(Records from a dataset)
# Genes Down-Regulated In HD Grade 2 Markers In Human Caudate Nucleus (HG-U133B) GSE3790

Organism: Homo sapiens
Source: Enrichr library HDSigDB Human 2021
Set type: gene signatures collected for Huntington's disease research
Resource: https://www.hdinhd.org/

Genes (519):
DGKH, GPR85, LRP11, FBXL16, NDUFA10, PCDHA6, WIPF3, KCTD1, ERICH3, PCDH20, ETNK1, B3GLCT, ROBO2, BTBD10, TRAPPC6B, SCOC, PCDHA8, GRIN2A, ABHD12B, PCDHA9, SCN4B, COX7B, MICU3, FBLL1, LRRN1,
PRRT1, LRRTM1, CRACDL, KIFC2, EPHA7, SHISA9, MKKS, CMPK2, VSTM2A, GPR158, RIC8B, DNAJC5, TMEM130, CNTNAP3B, BSPRY, DLX6, TRIM9, PCDH10, SLC25A23, RUNDC1, SCN2A, PDE7B, PPP1R9B, PCDHA1, BOLA3,
CARNMT1, EXOSC6, GPR137C, TMEM200B, ASAH2, GRIA3, XKR4, SEZ6L2, DIRAS1, PDPK2P, ZNF503, DACH1, ARHGAP20, RASD2, SNURF, DLG2, LRRC4B, PRKAG2, RAB9B, PNCK, TANC2, KIF5A, SORBS2, DCLK1, SERF1B,
SGPP2, STARD4, SLC32A1, PCDHAC1, ZCCHC18, MAL2, PCDH7, LRATD1, RNF150, SV2B, SLC5A7, NDFIP1, LGALSL, AAK1, SGTB, BRWD1, SERTAD4, SLC35D3, PCDHA7, CPNE4, NDRG3, PAK1, RELCH, MTA3, G2E3,
PGM2L1, DLC1, PNKD, RNF157, CELF2, FAR2, LNX1, BEND6, CALN1, PCDHB9, CYRIA, ELMOD1, IGFBPL1, SYNE1, NAPB, TMEM25, HABP4, ATCAY, ARPP21, GFOD1, PCDHA11, ATAD1, PARM1, TUSC3, FGF14,
CYP4X1, DLGAP1, MIB2, GALNT17, CELF4, DGKE, NAP1L5, UBE2T, PRKCB, HOOK1, TEF, TDRD9, KCNQ5, GLRB, PCDHA10, SNCA, SYNDIG1L, TMTC1, BCL11A, EPHX4, KISS1R, RBFOX3, STX1B, PRKAA2, SCAI,
STXBP5L, SLITRK6, AGAP2, CNFN, ARMCX4, OCIAD1, FAT3, FYRD1, MAGEE1, SERF1A, AKAP5, SCN2B, KIAA1549L, ITFG1, CPNE5, LRRC7, JPH3, EPHA4, GPR155, GDAP1, MAP4, ACTB, RIMS1, ADRB1, VAT1L,
TESPA1, CPLX2, HUWE1, DNAJA2, NCEH1, SMIM10, CXCL14, RERG, ATP2B2, MEG3, C1QTNF4, CEP41, NOS1, REPS2, NETO1, LRRC73, MAPK9, TAF4B, B4GALT6, DAB2IP, SLC2A13, ARPC5L, DGAT2, PDZD4, TIAM2,
RHBDD2, ABRACL, DOK6, FAM162A, ASPHD2, PPP1R1B, TLNRD1, SHANK2, GPR27, RAP1GDS1, RAB27B, CHRM1, KCNMA1, RUNDC3B, PRKCG, ATPAF1, HIGD1A, NEDD4L, PLPPR5, CNTNAP3, SPHKAP, SHANK3, ARL6, RAB6B, WSCD2,
TRNP1, CTXN1, CAMK4, SPOCK3, EPB41L4B, GNG7, DNM1L, GSKIP, FRAS1, PPP2R2C, AKIRIN2, MARCHF4, NDUFAF4, NEGR1, PKIA, GSK3B, KLHL13, EPB41, SSBP2, EIF5A2, DIO2, RPL27A, PPP1R1A, TTC7B, FBXO16,
LMTK2, KRT222, FAM171B, BCAT1, SH3BP1, MPP7, RGS7BP, PPP4R4, MAP7D2, ABLIM2, GABRD, NEXMIF, STRN, CACNA1B, GOLT1A, CACNA1E, DNAJC12, JPH1, TPM3, RBFOX1, EIF4E3, NCS1, SLC25A27, KCNC1, UNC80,
PCDHA3, ARHGAP26, PLEKHA6, JAKMIP1, LMBR1, ARMCX5-GPRASP2, SOWAHA, SLMAP, HENMT1, LPGAT1, EGR1, PTPN5, ARHGAP32, SMAP2, SNAP47, SUSD4, FRMPD4, ELAVL1, BEX2, STRIP2, ZDHHC23, CAMK1D, SYT4, NDFIP2, SLC25A40,
MAP2, VPS13A, SMOC2, TMEM121B, GLCCI1, ST8SIA3, MYO5A, NRXN3, MAPK1, DGKI, VSTM2L, RASGRF2, SLITRK4, CPLX1, RGS8, UBR3, ZMAT2, CNKSR2, INPP4A, B3GALNT1, EFR3B, OPRK1, EID2, LONRF2, SLC16A14,
BCL11B, AFF3, SCN8A, TRAPPC11, SNRPN, PACSIN1, ATL1, METTL9, PWWP2B, GABRB2, PPARGC1B, SLC35F1, GABRA4, ADCY1, DDX54, MIR100HG, BEX1, PPP1R9A, PPP2CA, SYT7, TOMM5, SYNPO, MXRA7, B3GNT2, ATP5MK,
ACAP3, SMIM10L2B, UBE2QL1, SCRT1, DCC, RAB39B, PITPNM3, JCAD, CACNB4, BAG4, JPT1, NGEF, JAZF1, CPT1C, SVOP, SYTL5, PCDHA5, EPHB1, LMO3, YPEL1, NRSN1, CFAP36, OSBPL8, FAXC, ANKRD34A,
DACH2, PRMT8, CCNY, CYB5B, RNF112, PDPK1, SFXN1, JPH4, DLGAP3, MZT1, GABRB3, ADCY5, SLC24A2, DPP6, NBEA, RBM20, CNTNAP3C, TMEM63C, HS6ST2, GLT1D1, HS3ST4, ZCCHC12, ARHGEF7, PCDHA4, NBDY,
GPRASP2, LRRC10B, STEAP2, SEZ6, SAMD5, SYT3, LNP1, DTNBP1, TRERF1, SGIP1, STMN3, FOXP1, UNC5A, PCDHAC2, HACE1, SH2D5, PCDHA13, RPS6KA6, YWHAG, CSMD1, GABRA1, CDC50A, UNC13A, FLT4, SVIP,
ARF3, LYSMD2, IL17RA, SLC35F3, MANEAL, BMPR2, PMEPA1, KCNIP2, NETO2, SUB1, ONECUT2, PRAG1, SH3RF2, NECAB1, ANKRD33B, PHF20L1, ZNF385B, KSR2, COA6, OCIAD2, GRIA2, CCDC34, LRRC4C, KCNIP4, SMIM10L2A,
SEPTIN3, PCDHA2, TMEM178A, CARMIL2, PCDHB10, YJEFN3, PGAP4, CSRNP3, KCNA2, SNHG8, PIANP, AKAP12, MACROD2, CCDC88C, CCM2, ADAM23, SYNPR, LHFPL4, TENM2, CHMP3, ACSL6, NT5C3B, RAB40C, FAM168B, PDP1,
PDXP, KCNA1, CELF5, TMEM196, HS3ST5, KCTD4, THOC3, RALGAPA2, SSBP4, SORCS1, KLHL29, FOXP2, ZNF667, SYT13, CDH8, TLN1, RABL6, ANKS1B, STXBP6, NXPH1, CNST, APBA1, TMOD2, OLA1, SGSM1,
HS6ST3, FKBP11, AGAP3, SYN2, HOMER1, PCP4L1, GUCY1A1, SEMA6B, ARGLU1, BBS7, ST7L, PLCXD2, PLXNA4, CLIP3, PSMG4, CAMK2N1, MPC2, RNF103-CHMP3, LHFPL3

Study: GSE3790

§ Try it:
Write the entries out once more, exactly as they appear.

§ Final answer:
# Genes Down-Regulated In HD Grade 2 Markers In Human Caudate Nucleus (HG-U133B) GSE3790

Organism: Homo sapiens
Source: Enrichr library HDSigDB Human 2021
Set type: gene signatures collected for Huntington's disease research
Resource: https://www.hdinhd.org/

Genes (519):
DGKH, GPR85, LRP11, FBXL16, NDUFA10, PCDHA6, WIPF3, KCTD1, ERICH3, PCDH20, ETNK1, B3GLCT, ROBO2, BTBD10, TRAPPC6B, SCOC, PCDHA8, GRIN2A, ABHD12B, PCDHA9, SCN4B, COX7B, MICU3, FBLL1, LRRN1,
PRRT1, LRRTM1, CRACDL, KIFC2, EPHA7, SHISA9, MKKS, CMPK2, VSTM2A, GPR158, RIC8B, DNAJC5, TMEM130, CNTNAP3B, BSPRY, DLX6, TRIM9, PCDH10, SLC25A23, RUNDC1, SCN2A, PDE7B, PPP1R9B, PCDHA1, BOLA3,
CARNMT1, EXOSC6, GPR137C, TMEM200B, ASAH2, GRIA3, XKR4, SEZ6L2, DIRAS1, PDPK2P, ZNF503, DACH1, ARHGAP20, RASD2, SNURF, DLG2, LRRC4B, PRKAG2, RAB9B, PNCK, TANC2, KIF5A, SORBS2, DCLK1, SERF1B,
SGPP2, STARD4, SLC32A1, PCDHAC1, ZCCHC18, MAL2, PCDH7, LRATD1, RNF150, SV2B, SLC5A7, NDFIP1, LGALSL, AAK1, SGTB, BRWD1, SERTAD4, SLC35D3, PCDHA7, CPNE4, NDRG3, PAK1, RELCH, MTA3, G2E3,
PGM2L1, DLC1, PNKD, RNF157, CELF2, FAR2, LNX1, BEND6, CALN1, PCDHB9, CYRIA, ELMOD1, IGFBPL1, SYNE1, NAPB, TMEM25, HABP4, ATCAY, ARPP21, GFOD1, PCDHA11, ATAD1, PARM1, TUSC3, FGF14,
CYP4X1, DLGAP1, MIB2, GALNT17, CELF4, DGKE, NAP1L5, UBE2T, PRKCB, HOOK1, TEF, TDRD9, KCNQ5, GLRB, PCDHA10, SNCA, SYNDIG1L, TMTC1, BCL11A, EPHX4, KISS1R, RBFOX3, STX1B, PRKAA2, SCAI,
STXBP5L, SLITRK6, AGAP2, CNFN, ARMCX4, OCIAD1, FAT3, FYRD1, MAGEE1, SERF1A, AKAP5, SCN2B, KIAA1549L, ITFG1, CPNE5, LRRC7, JPH3, EPHA4, GPR155, GDAP1, MAP4, ACTB, RIMS1, ADRB1, VAT1L,
TESPA1, CPLX2, HUWE1, DNAJA2, NCEH1, SMIM10, CXCL14, RERG, ATP2B2, MEG3, C1QTNF4, CEP41, NOS1, REPS2, NETO1, LRRC73, MAPK9, TAF4B, B4GALT6, DAB2IP, SLC2A13, ARPC5L, DGAT2, PDZD4, TIAM2,
RHBDD2, ABRACL, DOK6, FAM162A, ASPHD2, PPP1R1B, TLNRD1, SHANK2, GPR27, RAP1GDS1, RAB27B, CHRM1, KCNMA1, RUNDC3B, PRKCG, ATPAF1, HIGD1A, NEDD4L, PLPPR5, CNTNAP3, SPHKAP, SHANK3, ARL6, RAB6B, WSCD2,
TRNP1, CTXN1, CAMK4, SPOCK3, EPB41L4B, GNG7, DNM1L, GSKIP, FRAS1, PPP2R2C, AKIRIN2, MARCHF4, NDUFAF4, NEGR1, PKIA, GSK3B, KLHL13, EPB41, SSBP2, EIF5A2, DIO2, RPL27A, PPP1R1A, TTC7B, FBXO16,
LMTK2, KRT222, FAM171B, BCAT1, SH3BP1, MPP7, RGS7BP, PPP4R4, MAP7D2, ABLIM2, GABRD, NEXMIF, STRN, CACNA1B, GOLT1A, CACNA1E, DNAJC12, JPH1, TPM3, RBFOX1, EIF4E3, NCS1, SLC25A27, KCNC1, UNC80,
PCDHA3, ARHGAP26, PLEKHA6, JAKMIP1, LMBR1, ARMCX5-GPRASP2, SOWAHA, SLMAP, HENMT1, LPGAT1, EGR1, PTPN5, ARHGAP32, SMAP2, SNAP47, SUSD4, FRMPD4, ELAVL1, BEX2, STRIP2, ZDHHC23, CAMK1D, SYT4, NDFIP2, SLC25A40,
MAP2, VPS13A, SMOC2, TMEM121B, GLCCI1, ST8SIA3, MYO5A, NRXN3, MAPK1, DGKI, VSTM2L, RASGRF2, SLITRK4, CPLX1, RGS8, UBR3, ZMAT2, CNKSR2, INPP4A, B3GALNT1, EFR3B, OPRK1, EID2, LONRF2, SLC16A14,
BCL11B, AFF3, SCN8A, TRAPPC11, SNRPN, PACSIN1, ATL1, METTL9, PWWP2B, GABRB2, PPARGC1B, SLC35F1, GABRA4, ADCY1, DDX54, MIR100HG, BEX1, PPP1R9A, PPP2CA, SYT7, TOMM5, SYNPO, MXRA7, B3GNT2, ATP5MK,
ACAP3, SMIM10L2B, UBE2QL1, SCRT1, DCC, RAB39B, PITPNM3, JCAD, CACNB4, BAG4, JPT1, NGEF, JAZF1, CPT1C, SVOP, SYTL5, PCDHA5, EPHB1, LMO3, YPEL1, NRSN1, CFAP36, OSBPL8, FAXC, ANKRD34A,
DACH2, PRMT8, CCNY, CYB5B, RNF112, PDPK1, SFXN1, JPH4, DLGAP3, MZT1, GABRB3, ADCY5, SLC24A2, DPP6, NBEA, RBM20, CNTNAP3C, TMEM63C, HS6ST2, GLT1D1, HS3ST4, ZCCHC12, ARHGEF7, PCDHA4, NBDY,
GPRASP2, LRRC10B, STEAP2, SEZ6, SAMD5, SYT3, LNP1, DTNBP1, TRERF1, SGIP1, STMN3, FOXP1, UNC5A, PCDHAC2, HACE1, SH2D5, PCDHA13, RPS6KA6, YWHAG, CSMD1, GABRA1, CDC50A, UNC13A, FLT4, SVIP,
ARF3, LYSMD2, IL17RA, SLC35F3, MANEAL, BMPR2, PMEPA1, KCNIP2, NETO2, SUB1, ONECUT2, PRAG1, SH3RF2, NECAB1, ANKRD33B, PHF20L1, ZNF385B, KSR2, COA6, OCIAD2, GRIA2, CCDC34, LRRC4C, KCNIP4, SMIM10L2A,
SEPTIN3, PCDHA2, TMEM178A, CARMIL2, PCDHB10, YJEFN3, PGAP4, CSRNP3, KCNA2, SNHG8, PIANP, AKAP12, MACROD2, CCDC88C, CCM2, ADAM23, SYNPR, LHFPL4, TENM2, CHMP3, ACSL6, NT5C3B, RAB40C, FAM168B, PDP1,
PDXP, KCNA1, CELF5, TMEM196, HS3ST5, KCTD4, THOC3, RALGAPA2, SSBP4, SORCS1, KLHL29, FOXP2, ZNF667, SYT13, CDH8, TLN1, RABL6, ANKS1B, STXBP6, NXPH1, CNST, APBA1, TMOD2, OLA1, SGSM1,
HS6ST3, FKBP11, AGAP3, SYN2, HOMER1, PCP4L1, GUCY1A1, SEMA6B, ARGLU1, BBS7, ST7L, PLCXD2, PLXNA4, CLIP3, PSMG4, CAMK2N1, MPC2, RNF103-CHMP3, LHFPL3

Study: GSE3790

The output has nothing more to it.